I'm A Virgo
Jamie Barty, our VFX Supervisor Discusses I'm A Virgo
"The show required a lot of troubleshooting for all the different styles of VFX they wanted to use. Some of it was in-camera and visual, some of it was almost full CGI shots."
The sideshow scene had the most VFX per shot of the entire show, so that was challenging and it took a lot to get it to the final cut. That sequence was the very first thing we started on this project, and yet it was also one of the last things we finished even as we worked on episodes 5, 6, and 7, just because it was so complicated. It had a digital ground, which had digital wheels driving on it, and all the characters inside were digi-doubles. We digitized the tires spinning and the smoke coming from them, and they’re in this digital environment with digital lights and buildings, too. Only Cootie, who was hanging onto the car, wasn’t digital.
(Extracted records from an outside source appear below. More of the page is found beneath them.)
Pathway: Teichoic acid biosynthesis - Methylorubrum extorquens PA1
KEGG pathway mex00552
Organism: Methylorubrum extorquens PA1 (Prokaryotes > Bacteria > Alphaproteobacteria > Methylorubrum)
Class: Metabolism > Glycan biosynthesis and metabolism

Teichoic acids (TAs) are a class of cell surface glycopolymers found in the cell wall of Gram-positive bacteria. They are anionic polymers consisting of glycerol phosphate (GroP) or ribitol phosphate (RboP) repeat units linked by phosphodiester bonds. There are two types of teichoic acids: wall teichoic acid (WTA), which is attached to peptidoglycan by a disaccharide linkage unit, and lipoteichoic acid (LTA), which is attached to the plasma membrane by the Glc-DAG anchor. The repat units of both WTA and LTA may further be modified by glycosyl residues and/or D-alanine esters, generating structural variations.

Reactions:
* di-trans,poly-cis-Undecaprenyl diphosphate => di-trans,poly-cis-Undecaprenyl phosphate. di-trans,poly-cis-Undecaprenyl diphosphate + H2O <=> di-trans,poly-cis-Undecaprenyl phosphate + Orthophosphate (R05627, EC 3.6.1.27). Catalysed by undecaprenyl-diphosphatase: Mext_2387; undecaprenyl-diphosphatase: Mext_3250.
* N-Acetyl-alpha-D-glucosaminyl-diphospho-ditrans,octacis-undecaprenol + UDP-N-acetyl-D-mannosamine => N-Acetyl-beta-D-mannosaminyl-(1->4)-N-acetyl-alpha-D-glucosaminyl-diphospho-ditrans,octacis-undecaprenol. UDP-N-acetyl-D-mannosamine + N-Acetyl-alpha-D-glucosaminyl-diphospho-ditrans,octacis-undecaprenol <=> N-Acetyl-beta-D-mannosaminyl-(1->4)-N-acetyl-alpha-D-glucosaminyl-diphospho-ditrans,octacis-undecaprenol + UDP (R06129, EC 2.4.1.187). Catalysed by N-acetylglucosaminyldiphosphoundecaprenol N-acetyl-beta-D-mannosaminyltransferase: Mext_4132, Mext_4621.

"It was a lot of camera trickery with forced perspective. If someone is close to the camera, they look bigger. Cootie was always twice as close to the camera as everybody else on the scene, plus he was standing on a platform, so he looked really big. "
There’s some shots that might look or feel digital, but are surprisingly practical. A good example of that is there’s a shot of Cootie on the stage chatting to Felix. He remembers something from the past, and a thought bubble pops out of his head. And most people think “easy, VFX, it’s just motion graphics and purely digital.” But that one wasn’t. We actually printed 300 frames– so we did tape the sequence and digitally stylize it, but then we physically printed out every single frame of that speech bubble, actually crumpled it up, and then photographed it.